うぶちゃんだけじゃなく渡邊さんも結構表情が柔軟に動いていて、こっちのペアは本当に凄く人間的なタングになっている印象がありました。だから、うぶちゃん&渡邊さんタングは人間の子供のような愛しさとリアルさがあるのかもしれません。最初こそ凄く機械的だから、時間が経つごとにどんどん人間らしくなっていくという変化も顕著で、よりタングの成長を感じられるんだと思います。本当にこれは演じる俳優さんによって印象が大きく変わっていくので、観ていて楽しいポイントでもありました。

うぶちゃんの幼い声の出し方も本当に可愛くて、人間の子供みたいでキュンとなりましたし、タングに対しても愛嬌を感じながら見守り続けることができました。最後のほうで感情の振れ幅が大きくなって人間らしく生きているタングを観られるのも涙腺崩壊ポイントですし、どこをとっても愛しさでいっぱいでした。

今回もうぶちゃんタングの表情に泣かされましたしたくさん笑わせられましたしいっぱい元気をもらえました。うぶちゃん&渡邊さんペアのタングに出会えて幸せです。こうして最後に堪能できて嬉しかったです!

エイミー:鳥原ゆきみ

配信を観ていたらゆきみさんの美しさが映像からでも恐ろしいほど伝わってきてビビりました。そして、エイミーって舞台奥のほうでお芝居することが結構あるので、映像で表情がアップになっているのを観れてここはこんな表情してたんだぁ…とか色々な発見ができて嬉しかったです。そういった発見を経ての今回の観劇は、より一層ゆきみさんのことが愛しく感じられました。表情が多彩だしお芝居はリアルだし、すっごく生々しくエイミーが存在していてゆきみさんの演技力の高さを改めて実感しました。

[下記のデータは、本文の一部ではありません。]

DAB2 DACH2 DACT3-AS1 DAD1 DAXX DBX1 DCAF6 DCBLD1 DCLRE1B DCN DCP1B DCX DDX52 DEFB106A DEFB106B DENND4B DES DESI1 DGKA DHRS1 DHX35 DIO2 DIP2B DKK1 DKK3
DLC1 DLEU1 DLEU2 DLG2 DLG3 DLGAP1 DLGAP3 DLL1 DLL4 DLX3 DLX6 DMAC2 DMD DMRTB1 DNAJC17 DNMT3A DOCK11 DOK3 DPY30 DPYSL2 DPYSL3 DPYSL4 DQX1 DRAM2 DRC2
DSCAML1 DSE DST DTX3 DYNLT5 EBF2 EBF3 EBP ECM2 EDA2R EDC4 EFCAB7 EGFR-AS1 EGLN3 EGOT EHF EID3 EIF1 EIF3J-DT EIF4E3 EIF4G2 EIF5A2 ELF1 ELFN1 ELOA2
ELOVL2 EMBP1 EMILIN3 EML4 EML6 EMP1 EMX2OS ENOX1 ENPP2 ENPP4 ENTHD1 ENTPD1 ENTR1 EP300 EPB41L4A EPB41L4A-DT EPC1 EPHA6 EPHA7 EPHX3 EPS8L3 ERG ERMN ERVMER34-1 ERVW-1
ESR1 ESR2 ESRG ESRRA ESRRG ETS1 ETS2 ETV1 ETV3L EVA1A EVI2B EVX2 EXOC1L EXOC3 EZR F2RL1 FAABTP FABP3 FAM177B FAM20A FAM50A FAM53B FBXL19 FBXL7 FBXO28
FBXW7 FCER1G FCER2 FCN3 FDXR FERMT1 FES FEZ1 FGD5-AS1 FGF1 FGF13 FGF16 FGF20 FGF4 FGF5 FGFR2 FGL2 FHL1 FIBP FICD FIGN FIZ1 FLJ12825 FN1 FOS
FOXA1 FOXA2 FOXI3 FOXN3 FOXP1 FOXP2 FREM1 FRMD4A FRMD5 FRMPD2 FRMPD2B FSBP FTCDNL1 FTMT FUCA2 FUNDC1 FUT9 FZD10 FZD10-AS1 FZD2 FZD3 FZD4 GAB2 GABRB1 GABRB3
GADD45A GADD45G GAL3ST1 GALNT1 GALNT14 GANAB GAP43 GARIN1B GATA1 GBX2 GC GCM1 GCNT1 GCNT2 GEMIN7 GFI1B GFRA3 GFY GHRHR GLIS3 GLRB GNAL GNAO1 GNAO1-AS1 GNAT1
GNAT3 GNB1L GNG8 GNGT2 GNRH1 GOLIM4 GON4L GON7 GORASP2 GPBP1 GPC3 GPD1 GPM6A GPR156 GPR19 GPR39 GPR85 GPT GRAMD4 GRIA1 GRIN3A GRM5 GRM8 GRSF1 GSC
GSEC GSK3B GSX1 GSX2 GTF2B GYG1 H1-1 H2AC18 H2AC20 H2AC25 H2AC6 H2BC1 H2BC12 H2BC14 H2BC18 H2BC21 H2BC26 H2BC3 H2BC4 H2BC5 H2BP1 H3-3B HABP2 HAGLR HAND2-AS1
HAO2 HBG1 HCAR2 HCAR3 HCFC1 HDAC1 HDAC4 HDLBP HDX HEATR9 HEG1 HELZ2 HEPACAM HERC2P9 HIC2 HIVEP3 HLA-DRA HMGA1 HMGA2 HMGB2 HMGB3 HMGN3-AS1 HMX3 HNF1A HNF1B
HNRNPH1 HORMAD2 HOXA-AS3 HOXA10 HOXA10-HOXA9 HOXA11 HOXA13 HOXA3 HOXA4 HOXB5 HOXC10 HOXC12 HOXC4 HOXC5 HOXC6 HOXD8 HPCAL1 HPGDS HPN HRCT1 HRH1 HS3ST3B1 HS3ST5 HS6ST2 HSFX1
HSFX2 HSPA14 HSPB3 HSPD1 HSPH1 HTR6 ID1 ID2 IFNG IFT38 IFT70B IGDCC3 IGFBP7-AS1 IGIP IGSF21 IKBKB IKZF2 IKZF3 IL13RA2 IL1RAPL1 IL2 IL23A IL2RA IL2RB IL3
IL4 IL5 ILDR2 IMPG1 ING1 INHBA-AS1 INS INSC INSM1 INTS10 IPO9 IQCH-AS1 IRAG1 IRF4 IRX1 IRX2 IRX3 IRX4 IRX5 ISL1 ITGA1 ITGAL ITGAX ITPKB ITPR3
ITPRID1 ITSN1 IVL IZUMO1 JADE1 JADE2 JAG2 JAML JARID2 JCHAIN JUN-DT JUND KANK3 KANK4 KANSL1-AS1 KANSL1L KAT14 KBTBD11 KBTBD3 KCNA5 KCNAB1 KCNAB2 KCND1 KCNE3 KCNH5
KCNIP2 KCNIP4-IT1 KCNJ11 KCNJ15 KCNJ5 KCNK13 KCNK2 KCNMA1 KCNMB2 KCNN3 KCNQ1DN KCNQ3 KCNQ5-AS1 KCTD1 KCTD16 KDM2B KDM3A KDM5A KIF24 KIF4A KIFC3 KLF10 KLF9 KLHL1 KLHL13
KLHL2 KLK1 KLK10 KMT2A KMT2E-AS1 KRAS KRT17 KRT17P5 KRT28 KRT32 KRT35 KRT76 KRT8P41 KRTAP13-2 KRTAP3-1 KRTAP6-1 KRTAP7-1 KRTAP8-1 KTI12 LAMP5 LAMTOR5 LANCL1 LCT LCTL LDB2
LDLRAD3 LEAP2 LEF1 LEMD1 LEMD2 LGALS4 LGR4 LHFPL1 LHFPL3-AS1 LHX3 LHX4-AS1 LIFR LIN7A LINC00222 LINC00290 LINC00309 LINC00314 LINC00331 LINC00446 LINC00466 LINC00486 LINC00523 LINC00525 LINC00578 LINC00593
LINC00607 LINC00623 LINC00692 LINC00693 LINC00837 LINC00856 LINC00869 LINC00898 LINC00919 LINC00930 LINC00967 LINC00977 LINC01019 LINC01102 LINC01121 LINC01126 LINC01138 LINC01164 LINC01168 LINC01235 LINC02092 LINC02153 LINC02249 LINC02275 LINC02875
LINC02902 LINC02913 LINGO1-AS1 LIPC LIPJ LMCD1-AS1 LMO1 LMO2 LMO3 LNX1 LOC100128164 LOC100130331 LOC100130691 LOC100240735 LOC100270804 LOC100505795 LOC100506368 LOC100506474 LOC283856 LOC388813 LOC399815 LOC440700 LOC642366 LOC646999 LOC728554
LOH12CR2 LONRF1 LOX LPAR4 LPIN2 LPL LRCH4 LRFN5 LRGUK LRMDA LRP4 LRP6 LRRC19 LRRC38 LRRC42 LRRC55 LRRFIP2 LRRN1 LRRTM1 LRRTM2 LRRTM3 LRRTM4 LRTM1 LSAMP LSM3
LSM6 LTAP1 LTBP1 LUM LURAP1L LYG2 LYN LYRM2 LYRM9 LYZL2 MAB21L2 MACF1 MAD2L1 MAF MAGEE2 MAGEL2 MAGI2-AS2 MALSU1 MAML3 MANF MAP2 MAP2K4P1 MAP2K5 MAP2K6 MAP4K4
MAP7D3 MAPKBP1 MARCHF3 MARCKS MARF1 MAST4 MBD1 MBD3L1 MBNL1-AS1 MCTP2 MCTS1 MDGA2 MDM2 MECOM MED13 MED16 MED24 MED30 MEF2A MEF2C MEF2D MEG8 MEIS1 MEIS1-AS3 MEIS2
MEOX2 MFSD11 MGAM MGC12916 MGC16025 MGLL MID1 MID1IP1 MIDEAS MINDY3 MINPP1 MIR101-1 MIR103B1 MIR105-1 MIR105-2 MIR106A MIR1178 MIR122 MIR1225 MIR124-3 MIR1248 MIR1251 MIR126 MIR1260A MIR127
MIR1275 MIR1281 MIR1301 MIR1305 MIR135A2 MIR136 MIR137 MIR138-1 MIR139 MIR141 MIR15B MIR16-2 MIR17 MIR17HG MIR18A MIR18B MIR196A2 MIR19A MIR19B1 MIR19B2 MIR200A MIR200B MIR200C MIR20A MIR20B
MIR210 MIR210HG MIR216A MIR216B MIR218-1 MIR2355 MIR23C MIR2682 MIR3064 MIR3117 MIR3125 MIR3158-2 MIR3175 MIR3182 MIR3186 MIR3188 MIR3192 MIR3193 MIR32 MIR3606 MIR363 MIR3659 MIR3665 MIR3666 MIR3671
MIR3691 MIR3926-2 MIR3940 MIR3974 MIR3976 MIR3976HG MIR4251 MIR4264 MIR4287 MIR429 MIR4295 MIR4297 MIR4299 MIR4302 MIR431 MIR4318 MIR432 MIR433 MIR4464 MIR4471 MIR4472-1 MIR4474 MIR4498 MIR449A MIR449B
MIR449C MIR4500HG MIR4530 MIR4640 MIR4658 MIR4666A MIR4677 MIR4679-2 MIR4708 MIR4790 MIR4793 MIR4803 MIR484 MIR486-1 MIR497HG MIR499B MIR5189 MIR548AA1 MIR548C MIR548F1 MIR548F2 MIR548G MIR550A1 MIR556 MIR567
MIR568 MIR5681B MIR5691 MIR5705 MIR577 MIR580 MIR581 MIR586 MIR591 MIR592 MIR615 MIR618 MIR670 MIR7-1 MIR708 MIR767 MIR9-1HG MIR9-2 MIR9-2HG MIR9-3HG MIR92A1 MIR92A2 MIR99A MIR99AHG MIRLET7A2
MIRLET7C MITD1 MITF MKRN2OS MNAT1 MON2 MOXD2P MPPED2 MPZ MPZL3 MRO MRPL32 MRPL44 MRPL54 MRPS18A MS4A2 MSL3 MSS51 MSX1 MT2A MTBP MTCH1 MTERF1 MTF1 MTG2
MTUS1 MTUS2 MUC5B MUS81 MYC MYCN MYH2 MYH9 MYLIP MYO18A MYO1B MYO6 MYOCD MYORG MYPN MYRIP MYT1L MYT1L-AS1 MZF1 N4BP2L1 NAA15 NAALAD2 NAT1 NAV1 NAV2-AS5
NBAT1 NBR1 NBR2 NCAM1 NCOA5 NCOR2 NDE1 NDFIP1 NDP NDST4 NDUFA8 NDUFAF7 NEBL-AS1 NECTIN1 NEDD4 NEFL NEFM NEK11 NEK3 NEO1 NEURL1 NEUROD6 NEUROG1 NFIA NFIB
NFIC NFIX NFKBIZ NFYA NGFR NHEJ1 NHSL1 NHSL1-AS1 NIF3L1 NIPBL-DT NKAIN2 NKAPL NKX1-2 NKX2-1 NKX2-2 NKX2-5 NKX6-1 NLRX1 NMNAT2 NMU NOL3 NPAS3 NPAT NPM3 NPVF
NR2E1 NR2F1-AS1 NR2F2 NR3C1 NR6A1 NRAS NRG1 NRG3 NRGN NRP2 NRXN1 NRXN3 NT5DC2 NTM NTS NUP153 NUP93 NYAP2 OGN OLFM1 OLFM4 OMD OMG ONECUT2 OPN5
OR10A3 OR10A4 OR13C3 OR1J1 OR1J4 OR1Q1 OR1S1 OR1S2 OR4M1 OR51B5 OR51E2 OR56B4 OR5AK2 OR5B21 OR5C1 OR5H1 OR5H14 OR5H15 OR5H6 OR5W2 OR6A2 OR6C3 OR6N1 OR6P1 OR9K2
OS9 OTUD7B OTX2 OXR1 OXT P2RY10 P3H2 P3H3 PABIR3 PABPC1L2A PABPC1L2B PACRG PAFAH1B1 PALLD PALMD PAPOLG PARP1 PARP11 PARVB PATZ1 PAX2 PAX5 PAX6 PBX3 PCBP1
PCDH12 PCDH8 PCDHA1 PCDHA3 PCDHA5 PCDHA7 PCDHA8 PCDHA9 PCDHB15 PCDHB17P PCDHB4 PCDHGA3 PCDHGA9 PCDHGB2 PCDHGB3 PCDHGB5 PCDHGB6 PCDHGB8P PCDHGC4 PCED1A PCNX1 PCSK2 PDCD10 PDE11A PDE2A
PDE4D PDE4DIP PDE6D PDGFRB PDLIM1 PDZRN4 PELO PER3 PFDN1 PGM3 PGR PHC2 PHF3 PHF6 PHKA2-AS1 PHOX2B PI4KAP1 PI4KAP2 PIGP PIK3R3 PIPOX PIPSL PITPNM2 PITX2 PKD1P1
PKIA PKNOX2 PLA2G4D PLAU PLCD1 PLCE1 PLEKHA5 PLEKHA6 PLEKHG7 PLEKHH2 PLSCR5 PLXDC2 PLXNA4 PLXNC1 PMP22 PNMA1 PNPLA3 PODXL POFUT1 POLG2 POLM POLR2A POLR3F POP5 POU1F1
POU2AF1 POU2F1 POU2F3 POU3F1 POU3F4 POU5F2 POU6F1 PPARG PPM1E PPM1J PPM1L PPP1R13B PPP1R15B PPP2R1A PPP2R2B PRDM1 PRDM10-DT PRDM2 PREPL PRICKLE2 PRICKLE2-AS2 PRICKLE2-AS3 PRIM2 PRKCB PRKG1
PRL PRMT2IP PROSER1 PRPF40A PRR34-AS1 PRRC2A PRRT3 PRRX1 PRXL2A PSG1 PSMA4 PSMB2 PSMB8 PSMF1 PTCH1 PTER PTGDS PTGER2 PTGIR PTH2 PTPN6 PTPRG-AS1 PTPRK PTPRO PTPRU
PTPRZ1 RAB2A RAB30-DT RAB33A RAB39A RABGAP1L RAD1 RAD17 RAD21-AS1 RAD51AP2 RAD54B RAG2 RALGPS1 RALGPS2 RANBP3L RAP2B RAP2C RARA RARG RASAL2 RASGEF1B RASSF1 RBBP7 RBFOX2 RBM15B
RBM23 RBM5-AS1 RCAN2 REEP3 REG3G REL RELA RELT REM2 RENBP RFTN2 RGL1 RGS13 RGS2 RGS6 RILP RIMS2 RIN2 RMI1 RNASE2 RNF128 RNF141 RNF217-AS1 RNF220 RNF25
RNF38 RNF44 RNU12 RNU4ATAC RNU6-28P ROBO1 ROBO2 ROM1 RP1 RP2 RPE RPGRIP1L RPH3A RPL22 RPLP0P2 RPP21 RPS16P5 RPS6KA3 RPS6KA4 RPTOR RRAS RRM2B RRS1-DT RSPO3 RTL10
RTL3 RTL9 RTP1 RUFY3 RUNX1 RUNX1T1 RUNX2 RXRA S100A13 S100A3 S100A4 S100G SALL1 SALL3 SAMD10 SAMD4A SAMD5 SAMSN1 SANBR SAP30BP SARM1 SASH1 SASH3 SATB1 SATB2
SBF2 SCAF1 SCARNA2 SCARNA21 SCARNA5 SCD SCG2 SCGB1A1 SCML1 SCN3A SCNM1 SCRT1 SCUBE2 SDC2 SDC4 SDHC SELENOO SEMA3D SEMA3E SEMA6A SEMA6D SERGEF SERPINA1 SERPINA9 SERPINB7
SESN2 SESN3 SETBP1 SETD1B SETDB2 SFRP2 SFTPA1 SGIP1 SGSM2 SH3GL3 SH3KBP1 SHB SHC1 SHISA9 SHLD2P1 SHLD2P3 SHTN1 SIAH3 SIM1 SKOR1 SLC10A2 SLC10A5 SLC12A1 SLC12A2 SLC15A5
SLC17A6 SLC1A2 SLC22A14 SLC24A2 SLC25A12 SLC30A1 SLC35A4 SLC35D2 SLC38A6 SLC38A8 SLC39A13 SLC4A2 SLC6A2 SLC6A5 SLC6A6 SLC7A11-AS1 SLC7A6 SLC7A9 SLC8A3 SLPI SLURP1 SMAD2 SMAD3 SMAD5 SMAP2
SMCR8 SMG6 SMIM17 SMIM30 SMPD3 SMPDL3A SNAI2 SNAPC1 SNAPC4 SNCA-AS1 SNORA31 SNORA36C SNORA38 SNORA4 SNORA46 SNORA53 SNORA55 SNORA63 SNORA70C SNORA72 SNORA81 SNORD114-30 SNORD114-31 SNORD44 SNORD47
SNORD56B SNORD63 SNORD77 SNORD78 SNORD79 SNORD8 SNORD80 SNORD81 SNORD97 SNRPD2 SNX13 SORBS2 SOX11 SOX2 SOX3 SOX5 SOX6 SP1 SP2 SP8 SP9 SPAAR SPACA9 SPANXD SPATA6L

今回はテイクアウト用のコーヒーをタングに引っ張られて「ちょっと!やめなさい!」って怒っていて、フラストレーションめっちゃ溜まってそうでした(笑)毎回ここのやりとりはオフマイクが辛辣で面白かったですし、本当にゆきみさんのオフマイクはどこのシーンでも聴いていてめっちゃ面白かったです。仕草にしても凄く自由で、こんなに伸び伸びと楽しくお芝居されている姿を観れて幸せでした。ゆきみさんがここまで魅力的な方だとは思わなかったからこそ、より一層ゆきみさんのお芝居に引き込まれました。知れば知るほど好きになっていった女優さんです。

また、序盤はベンに対してもかなり冷たいし厳しい一面を見せますがどんどん物語が進むにつれて表情が穏やかになっていくのも印象的でした。ベンが歌っていたように、髪をきつく縛り上げてブラックコーヒーだけを飲んで仕事に向かうエイミーのときは常に目をキッと吊り上げていて心に余裕のなさそうな表情をしていました。語尾も強いし、時間を無駄にしないように常にきびきびと動いています。それが、時間が経過していくごとに優しい顔つきになっていって声色も柔らかくなっていくのが、エイミーのベンに対する気持ちの変化にも感じられて凄くグッと来ました。服装もね、最初はカチッとしたスーツを着ているけど徐々にゆったりした服になっていって、これもエイミーの心の変化の表れなんだと思います。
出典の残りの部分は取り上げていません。